So, instead of rewriting that inspirational piece I crafted and subsequently lost, I will go in another direction:
What happens when you wake up one day and realize that you lied to yourself for so long you don't even remember doing it? It can be about something big, like a relationship or a job, or something less important, like believing yourself to be a great athlete when you can't throw straight, or thinking you have other talents or skills you simply don't have...but BELIEVE you do (much to the chagrin of others...).

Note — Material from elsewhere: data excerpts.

## Further reactions
alpha-D-Glucose <=> beta-D-Glucose (R01602, EC 5.1.3.3). Catalysed by aldose 1-epimerase: 131604924, 131608761, 131608809, 131594427, 131594439, 131652836.
beta-D-Glucose => beta-D-Glucose 6-phosphate. ATP + beta-D-Glucose <=> ADP + beta-D-Glucose 6-phosphate (R01600, EC 2.7.1.1). Catalysed by hexokinase: 131603821, 131594211, 131594283, 131652507, 131618119.
alpha-D-Glucose 6-phosphate <=> beta-D-Glucose 6-phosphate (R02739, EC 5.1.3.15, 5.3.1.9). Catalysed by glucose-6-phosphate 1-epimerase: 131646780, 131647078, 131647474, 131610723, 131629819, 131595113, 131631340, 131652692, 131601044, 131655343, 131602790; glucose-6-phosphate isomerase: 131641605, 131627048, 131633015, 131652794.
alpha-D-Glucose 6-phosphate <=> beta-D-Fructose 6-phosphate (R02740, EC 5.3.1.9). Catalysed by glucose-6-phosphate isomerase: 131641605, 131627048, 131633015, 131652794.
D-Fructose 6-phosphate <=> D-Fructose 1,6-bisphosphate. Diphosphate + D-Fructose 6-phosphate <=> Orthophosphate + D-Fructose 1,6-bisphosphate (R00764, EC 2.7.1.90). Catalysed by diphosphate-dependent phosphofructokinase: 131626858, 131595414, 131595478, 131634821, 131600091, 131636958.
D-Glyceraldehyde 3-phosphate => 3-Phospho-D-glycerate. D-Glyceraldehyde 3-phosphate + NADP+ + H2O <=> 3-Phospho-D-glycerate + NADPH + H+ (R01058, EC 1.2.1.9). Catalysed by glyceraldehyde-3-phosphate dehydrogenase (NADP+): 131627316, 131596306.
2,3-Bisphospho-D-glycerate => 2-Phospho-D-glycerate. 2,3-Bisphospho-D-glycerate + H2O <=> 2-Phospho-D-glycerate + Orthophosphate (R09532, EC 3.1.3.80). Catalysed by multiple inositol-polyphosphate phosphatase / 2,3-bisphosphoglycerate 3-phosphatase: 131661971.
Pyruvate <=> Phosphoenolpyruvate. ATP + Pyruvate + Orthophosphate <=> AMP + Phosphoenolpyruvate + Diphosphate (R00206, EC 2.7.9.1). Catalysed by pyruvate, orthophosphate dikinase: 131631970, 131632003.
Acetate => Acetyl-CoA. ATP + Acetate + CoA <=> AMP + Diphosphate + Acetyl-CoA (R00235, EC 6.2.1.1). Catalysed by acetyl-CoA synthetase: 131609876; acetate/butyrate---CoA ligase: 131594966, 131631060, 131634006.
2-(alpha-Hydroxyethyl)thiamine diphosphate => Acetaldehyde. Acetaldehyde + Thiamin diphosphate <=> 2-(alpha-Hydroxyethyl)thiamine diphosphate (R00755, EC 4.1.1.1). Catalysed by pyruvate decarboxylase: 131606273, 131606274, 131609402, 131609405, 131644896, 131611947, 131635281.
Acetaldehyde <=> Acetate. Acetaldehyde + NAD+ + H2O <=> Acetate + NADH + H+ (R00710, EC 1.2.1.3). Catalysed by aldehyde dehydrogenase (NAD+): 131661422, 131607049, 131607626, 131607643, 131631954, 131631955, 131596000, 131653970, 131635994, 131636001, 131621826, 131622391, 131640016, 131640523; aldehyde dehydrogenase family 7 member A1: 131626561, 131594999, 131595000, 131632545, 131632546.
(S)-Lactate <=> Pyruvate. (S)-Lactate + NAD+ <=> Pyruvate + NADH + H+ (R00703, EC 1.1.1.27). Catalysed by L-lactate dehydrogenase: 131606174, 131606195, 131646997.
Ethanol <=> Acetaldehyde. Ethanol + NADP+ <=> Acetaldehyde + NADPH + H+ (R00746, EC 1.1.1.2). Catalysed by alcohol dehydrogenase (NADP+): 131641270, 131606125, 131606355, 131609429, 131609509, 131609519, 131611828, 131611988, 131633636, 131633638, 131601425, 131601426, 131640420.
Ethanol <=> Acetaldehyde. Ethanol + NAD+ <=> Acetaldehyde + NADH + H+ (R00754, EC 1.1.1.1). Catalysed by alcohol dehydrogenase: 131653276, 131637195; S-(hydroxymethyl)glutathione dehydrogenase / alcohol dehydrogenase: 131660980, 131624745, 131661725, 131610044, 131628621, 131628939, 131628940, 131646570, 131646571, 131631288, 131631289, 131617873, 131655992, 131622324; alcohol dehydrogenase class-P: 131661339, 131661340, 131661341, 131661342, 131661343.
D-Glucose 1-phosphate <=> alpha-D-Glucose 6-phosphate (R00959, EC 5.4.2.2). Catalysed by phosphoglucomutase: 131604070, 131624777, 131643520, 131650513.

## Compounds on the map
Pyruvate; Acetyl-CoA; D-Glucose; Acetate; Oxaloacetate; Thiamin diphosphate; Phosphoenolpyruvate; Acetaldehyde; D-Fructose 6-phosphate; D-Glucose 1-phosphate; Glycerone phosphate; D-Glyceraldehyde 3-phosphate; (S)-Lactate; 3-Phospho-D-glycerate; beta-D-Glucose; 3-Phospho-D-glyceroyl phosphate; alpha-D-Glucose; D-Fructose 1,6-bisphosphate; Ethanol; 2-Phospho-D-glycerate; alpha-D-Glucose 6-phosphate; 2,3-Bisphospho-D-glycerate; beta-D-Glucose 6-phosphate; Salicin; 2-(alpha-Hydroxyethyl)thiamine diphosphate; Arbutin; Arbutin 6-phosphate; Salicin 6-phosphate; Enzyme N6-(lipoyl)lysine; Enzyme N6-(dihydrolipoyl)lysine; [Dihydrolipoyllysine-residue acetyltransferase] S-acetyldihydrolipoyllysine

## Modules complete in this genome
Glycolysis, core module involving three-carbon compounds (M00002)
Gluconeogenesis, oxaloacetate => fructose-6P (M00003)
Glycolysis (Embden-Meyerhof pathway), glucose => pyruvate (M00001)
Pyruvate oxidation, pyruvate => acetyl-CoA (M00307)

## Related pathways
Citrate cycle (TCA cycle); Pentose phosphate pathway; Starch and sucrose metabolism; Pyruvate metabolism; Propanoate metabolism; Carbon fixation by Calvin cycle
Thiamine biosynthesis in Saccharomonospora viridis DSM 43017

Genome GCF_000023865.1 (Actinomycetota); 7 of 11 orthologous groups present.

- ThiC, 4-amino-2-methyl-5-hydroxymethylpyrimidine (HMP) synthase ThiC (COG0422; EC 4.1.99.17): SVIR_RS16930 (WP_015787730.1, 548 aa)
  5-amino-1-(5-phospho-beta-D-ribosyl)imidazole + S-adenosyl-L-methionine = 4-amino-2-methyl-5-(phosphooxymethyl)pyrimidine + CO + 5'-deoxyadenosine + formate + L-methionine + 3 H(+)
- ThiD, Hydroxymethylpyrimidine/phosphomethylpyrimidine kinase (COG0351; EC 2.7.1.49;EC 2.7.4.7): SVIR_RS16935 (WP_015787731.1, 279 aa), SVIR_RS16940 (WP_037309047.1, 277 aa)
  4-amino-5-hydroxymethyl-2-methylpyrimidine + ATP = 4-amino-2-methyl-5-(phosphooxymethyl)pyrimidine + ADP + H(+); 4-amino-2-methyl-5-(phosphooxymethyl)pyrimidine + ATP = 4-amino-2-methyl-5-(diphosphooxymethyl)pyrimidine + ADP
- ThiS, Sulfur carrier protein ThiS (COG2104): SVIR_RS16965 (WP_037309053.1, 66 aa)
- ThiE, Thiamine monophosphate synthase (COG0352; EC 2.5.1.3): SVIR_RS16975 (WP_015787739.1, 225 aa)
  (1) 2-[(2R,5Z)-2-carboxy-4-methylthiazol-5(2H)-ylidene]ethyl phosphate + 4-amino-2-methyl-5-(diphosphooxymethyl)pyrimidine + 2 H(+) = thiamine phosphate + CO2 + diphosphate. (2) 2-(2-carboxy-4-methylthiazol-5-yl)ethyl phosphate + 4-amino-2-methyl-5-(diphosphooxymethyl)pyrimidine + 2 H(+) = thiamine phosphate + CO2 + diphosphate. (3) 4-methyl-5-(2-phosphooxyethyl)-thiazole + 4-amino-2-methyl-5-(diphosphooxymethyl)pyrimidine + H(+) = thiamine phosphate + diphosphate
- ThiI, Adenylyl- and sulfurtransferase ThiI (COG0301; EC 2.8.1.4): SVIR_RS13170 (WP_015786994.1, 393 aa)
  [ThiI sulfur-carrier protein]-S-sulfanyl-L-cysteine + a uridine in tRNA + 2 reduced [2Fe-2S]-[ferredoxin] + ATP + H(+) = [ThiI sulfur-carrier protein]-L-cysteine + a 4-thiouridine in tRNA + 2 oxidized [2Fe-2S]-[ferredoxin] + AMP + diphosphate
- ThiG, Thiazole synthase ThiGH, ThiG subunit (COG2022; EC 2.8.1.10): SVIR_RS16960 (WP_015787736.1, 261 aa)
  [ThiS sulfur-carrier protein]-C-terminal-Gly-aminoethanethioate + 2-iminoacetate + 1-deoxy-D-xylulose 5-phosphate = [ThiS sulfur-carrier protein]-C-terminal Gly-Gly + 2-[(2R,5Z)-2-carboxy-4-methylthiazol-5(2H)-ylidene]ethyl phosphate + 2 H2O + H(+)
- ThiL, Thiamine monophosphate kinase (COG0611; EC 2.7.4.16): SVIR_RS04475 (WP_012796406.1, 322 aa)
  thiamine phosphate + ATP = thiamine diphosphate + ADP
Not found in this genome: ThiH (COG1060), ThiM (COG2145), ThiN (COG1564), ThiR (COG1992)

Kind of scary to think about, isn't it? One day this month, or maybe it was sometime in February, I sort of woke up to a similar reality--one where I recognized that a significant part of my life was nothing more than a deception. It's very difficult to reimagine your life once you're in a kind of pattern of comfort and familiarity. Maybe you've lived in the same house or apartment for decades; maybe you like to go to the same grocery, the same post office, dry cleaner, or restaurants because you know the people there and it's just easy to run in and do what you have to do. We all have our own comfort zones; when in your own "wheelhouse," no matter what is wrong with your life, with your work, or with your relationships--things just FEEL better. Unfortunately, we construct these "wheelhouses" as an unwitting (in most cases) illusion. It's actually a very proactive thing to do--create a safe place for yourself to regroup, where stress is minimized and you can refresh before facing the world again. But what happens when we let these constructs, these comfort zones, go too far? What happens when we do remember the truth???
I'm not sure I know yet. Do you stop living the comfortable lie, or do you bravely go where your feet have yet to take you? There's a great deal of this type of duplicity in the human condition. Sometimes we call it "compromise," other times it's referred to as "selling yourself short."
I'm guilty of often selling myself short; and I generally don't lack confidence--it's really not that. For me, it's about facilitating others--when I examine my duplicitous state, it's with the recognition that I chose to make compromises where I don't use my full potential so I can help others. This doesn't sound like a bad thing--unless you've been doing it for a very long time and wake up one day, very unhappy, with the least relevant question in the history of humanity on your lips: WHY?
I call it the least relevant question because, whenever we ask it, we almost ALWAYS already know the answer. It just makes us FEEL better to say it out loud.
I knew why I woke up with "why?" on my lips recently. I even knew HOW to solve the apparent duplicity. But the resolution would take me far afield from my comfort zone. In fact, there would be nothing comfortable about it at all.
Sigh.
So now what? THAT is the real question. You see the illusion you created for whatever your reason; you recognize that it has contributed to your unhappiness. But even in that recognition, perhaps some good has come out of out it--maybe not just some good, a lot of good. More duplicity. More compromise.
I used to lecture about Joseph Campbell in the classroom, particularly in relation to heroes in our popular culture. Campbell believed that to truly be the "Master of Two Worlds," a hero had to TRANSCEND the apparent duality (good v. evil, etc.) by finding the underlying singularity (the connection betwen the two dualing sides)--kind of like in quantum physics, where two different particles (the duality) come together in an entaglement (the underlying singularity) and you can no longer tell one differing particle from another. Or perhaps with Passover and Easter here this week, we can use the theological example of the body and the soul (the duality), connected by the underlying singularity, God.
Whatever the duality is in your life, by seeking the underlying singularity, you may find that you are comfortable with duplicity, mastering your two worlds--whatever they are; OR, you may choose to begin what Campbell called a "trial," where the hero must face difficulties, at the end of which, the hero moves closer to transcending her duality.
Trials are hard--they involve things like being in the "Belly of the Whale" and "Ritual Death and Dismemberment." Some of us "heroes" have faced SO MANY trials already, that when faced with the trial of duplicity, it seems incredibly daunting.
We're all the heroes in our own life stories. There's no right answer to the problem of duplicity in our lives. Compromise is necessary to keep our jobs, to get along with others, to live life in a way that allows for small spaces of joy to be captured in moments like a beach vacation, or buying that motorcycle you've always wanted, or taking a cooking class, or buying yourself a canoe--those things that help you to enjoy your life of duplicity, the things that we convince ourselves make the compromises worth it.
I guess I'm now wondering if it is--worth it. In the meantime, we keep moving forward, keep making strides to improve our lives. This week, I learned several new things to honor the new week--including the Kaballistic tradition surrounding the symbolism of the Tree of Life, learning a few new recipes, and beginning to learn how to recite the Rosary in honor of my late grandmother, Mary Conley Thomas. Unfortunately, I did not stick to my writing schedule; it's Passover and being a multicultural household, cooking food from scratch for almost EVERY meal for the last five days has taken a tremendous amount of time. It makes me believe that the women of the early twentieth century and all the centuries that came before it, were total WONDER WOMEN!